Fertilizer applications were based on the guidelines (N3P4K1 = 113:150:37 kg·ha−1·year−1) of fertilization in Korean forests [18] and without N fertilizer (P4K1 = 150:37 kg·ha−1·year−1). The compound types of fertilizer (N3P4K1) are generally recommended for the improvement of growth in mature forests in the country. In addition, the compound types of fertilizer (P4K1) were selected based upon considering a myriad of nutritional problems such as phosphorus (P) deficiency in forest stands [13,14]. Urea, fused superphosphate, and potassium chloride fertilizers (Figure 1) were employed as sources of N, P, and K, respectively, and they were applied manually on the forest floor for two years, between 21 April 2011 and 9 April 2012 (total fertilizer amount: N3P4K1 = 226:300:74 kg·ha−1; P4K1 = 300:74 kg·ha−1), respectively. The understory tree species in the study sites were lespedeza (Lespedeza spp.), cork oak (Quercus variabilis Bl.), konara oak (Q. serrate Thunb.), wild smilax (Smilax china L.), and grey blue spicebush (Lindera glauca (Siebold & Zucc.) Blume), etc.

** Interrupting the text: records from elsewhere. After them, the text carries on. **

Gut microbiome atlas model msp_1987: Nitrogen metabolism
Organism: unclassified Muribaculaceae (metagenomic species pangenome msp_1987)
4 reactions.
The model file names no subsystems; reactions are grouped by the subsystem or pathway that their identifiers have in BiGG, VMH, KEGG or MetaCyc.

- H+ + H2CO3 <=> H2O + CO2 in the cytosol. Carbonic acid hydro-lyase (EC 4.2.1.1), no gene assigned.
- NADH + 2 H+ + Hydroxylamine => H2O + NAD + NH3 in the cytosol. Ammonia:(acceptor) oxidoreductase (EC 1.7.1.10, 1.7.99.1), no gene assigned.
- ADP + Carbamoylphosphate => ATP + H+ + Carbamate in the cytosol. ATP:carbamate phosphotransferase (EC 2.7.2.2), no gene assigned.
- 2 H2O + NH3 + 6 Cytochrome c3+ => 8 H+ + Nitrite + 6 Cytochrome c2+ in the cytosol. ammonia:ferricytochrome-c oxidoreductase (EC 1.7.2.2), no gene assigned.
acyl-CoA hydrolysis

Organism: Linum usitatissimum
Source: FlaxCyc enzyme list, placed on PMN pathways by enzyme name (computationally predicted pathway/genome database)

Identifier: PWY-5148
Synonyms: acyl-CoA thioesterase pathway
Pathway class: Fatty Acid and Lipid Biosynthesis
Evidence in the reference record: experimental

Summary (from the reference record of this pathway):
Acyl-CoA thioesterase hydrolyzes fatty acyl-CoAs to free fatty acids. In eukaryotes, the enzyme activity has been detected in the cytosol, ER, mitochondrion and peroxisome. In prokaryotes, the enzymes activity is localized in the periplasm and cytosol. The physiological roles of acyl-CoA thioesterase remain unclear. Works in animal and yeast shed some preliminary clue about the involvement of the enzyme in fatty acid oxidation. ACH2 is the first cloned plant acyl-CoA thioesterase[PMID 14660652]. The gene is highly expressed in mature tissues rather than in germinating seedlings where fatty acid beta-oxidation predominantly occurs. It indicates the role of ACH2 is not linked to fatty acid oxidation.

Steps:
1. a 2,3,4-saturated fatty acyl CoA + H2O => a 2,3,4-saturated fatty acid + coenzyme A + H+ (EC 3.1.2.20; THIOESTER-RXN; location: periplasm (sensu Gram-negative Bacteria), cytosol)
   enzyme: acyl-CoA thioesterase, encoded by LUS10030385.G, LUS10000809.G, LUS10019228.G, LUS10040701.G, LUS10018205.G, LUS10006834.G, LUS10006837.G, LUS10018847.G, LUS10008740.G, LUS10008741.G, LUS10002148.G, LUS10004288.G, LUS10037853.G

Genes (13): LUS10030385.G, LUS10000809.G, LUS10019228.G, LUS10040701.G, LUS10018205.G, LUS10006834.G, LUS10006837.G, LUS10018847.G, LUS10008740.G, LUS10008741.G, LUS10002148.G, LUS10004288.G, LUS10037853.G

2.2. Stand and Soil Characteristics

All trees with >6 cm diameter at breast height (DBH) in each plot were measured to determine stand density, basal area, and DBH among the treatments. Soil samples for the physical and chemical analysis before fertilizer treatment were collected through the top 20 cm at five randomly selected points in each treatment plot using an Oakfield soil sampler. These samples were air dried, passed through a 2 mm sieve, and used for particle size and soil chemical analyses. The distribution of particle size was determined by the hydrometer method. Soil pH (1:5 soil:water suspension) was measured with a glass electrode (Model-735, ISTEC, Seoul, Korea). The C and N content in the soil were determined using an elemental analyzer (Thermo Scientific, Flash 2000, Milan, Italy). Soil phosphorus (P) concentration extracted by NH4F and HCl solutions was determined by a UV spectrophotometer (Jenway 6505, Staffordshire, UK). Exchangeable potassium (K+), calcium (Ca2+), and magnesium (Mg2+) concentrations were determined through ICP-OES (Perkin Elmer Optima 5300DV, Shelton, CT, USA). To measure the change of inorganic soil N concentrations following fertilizer applications, a 5-gram subsample of fresh mineral soil was extracted with 50 mL of 2 M KCl solution immediately after sampling. The soil extract solutions were stored at 4 °C in a cooler. Ammonium (NH4+) and nitrate (NO3) concentrations in the soil extract samples were determined using an Ion Chromatography (AQ2 Discrete Analyzer, Southampton, UK).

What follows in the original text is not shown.